Glycogen biosynthesis in Venustampulla echinocandica

Class: Glycan biosynthesis. Proteins placed by automatic annotation (unreviewed entries).

Member: glycogen(starch) synthase (EC 2.4.1.11). Genes: BP5553_05744 (A0A370TLI0)
  [(1->4)-alpha-D-glucosyl](n) + UDP-alpha-D-glucose = [(1->4)-alpha-D-glucosyl](n+1) + UDP + H(+) [RHEA:18549]
Other members. Genes: BP5553_08338 (A0A370TGF2), BP5553_00865 (A0A370TZC6)
Organism: Dendronalium phyllosphericum CENA369. Proteins placed by automatic annotation (unreviewed entries).

Member: glucose-1-phosphate adenylyltransferase (EC 2.7.7.27). Genes: glgC (I8752_20295, A0A8J7I3Q5)
  alpha-D-glucose 1-phosphate + ATP + H(+) = ADP-alpha-D-glucose + diphosphate [RHEA:12120]
Member: starch synthase (EC 2.4.1.21). Genes: glgA (I8752_33300, A0A8J7IDN2), glgA (I8752_31000, A0A8J7LIZ6)
  [(1->4)-alpha-D-glucosyl](n) + ADP-alpha-D-glucose = [(1->4)-alpha-D-glucosyl](n+1) + ADP + H(+) [RHEA:18189]
Other members. Genes: glgB (I8752_30740, A0A8J7LMZ6)

Pathway: glycogen biosynthesis (glycan biosynthesis) in Dendronalium phyllosphericum CENA369.
Glycogen biosynthesis in Lichenicola cladoniae

Class: Glycan biosynthesis. Proteins placed by automatic annotation (unreviewed entries).

Other members. Genes: glgB (HN018_07300, A0A6M8HNH8)
Glycogen biosynthesis in Galerina marginata CBS 339.88

Class: Glycan biosynthesis. Proteins placed by automatic annotation (unreviewed entries).

Member: glycogen(starch) synthase (EC 2.4.1.11). Genes: GALMADRAFT_148084 (A0A067S8C0)
  [(1->4)-alpha-D-glucosyl](n) + UDP-alpha-D-glucose = [(1->4)-alpha-D-glucosyl](n+1) + UDP + H(+) [RHEA:18549]
Other members. Genes: GALMADRAFT_55015 (A0A067TLG9)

++++++

WHAT TO DO |
Print only these lines, please. They run from the start of the entries above to the line containing "[(1->4)-alpha-D-glucosyl](n) + ADP-alpha-D-glucose", both ends included, and must match exactly.

YOUR RESPONSE |
Glycogen biosynthesis in Venustampulla echinocandica

Class: Glycan biosynthesis. Proteins placed by automatic annotation (unreviewed entries).

Member: glycogen(starch) synthase (EC 2.4.1.11). Genes: BP5553_05744 (A0A370TLI0)
  [(1->4)-alpha-D-glucosyl](n) + UDP-alpha-D-glucose = [(1->4)-alpha-D-glucosyl](n+1) + UDP + H(+) [RHEA:18549]
Other members. Genes: BP5553_08338 (A0A370TGF2), BP5553_00865 (A0A370TZC6)
Organism: Dendronalium phyllosphericum CENA369. Proteins placed by automatic annotation (unreviewed entries).

Member: glucose-1-phosphate adenylyltransferase (EC 2.7.7.27). Genes: glgC (I8752_20295, A0A8J7I3Q5)
  alpha-D-glucose 1-phosphate + ATP + H(+) = ADP-alpha-D-glucose + diphosphate [RHEA:12120]
Member: starch synthase (EC 2.4.1.21). Genes: glgA (I8752_33300, A0A8J7IDN2), glgA (I8752_31000, A0A8J7LIZ6)
  [(1->4)-alpha-D-glucosyl](n) + ADP-alpha-D-glucose = [(1->4)-alpha-D-glucosyl](n+1) + ADP + H(+) [RHEA:18189]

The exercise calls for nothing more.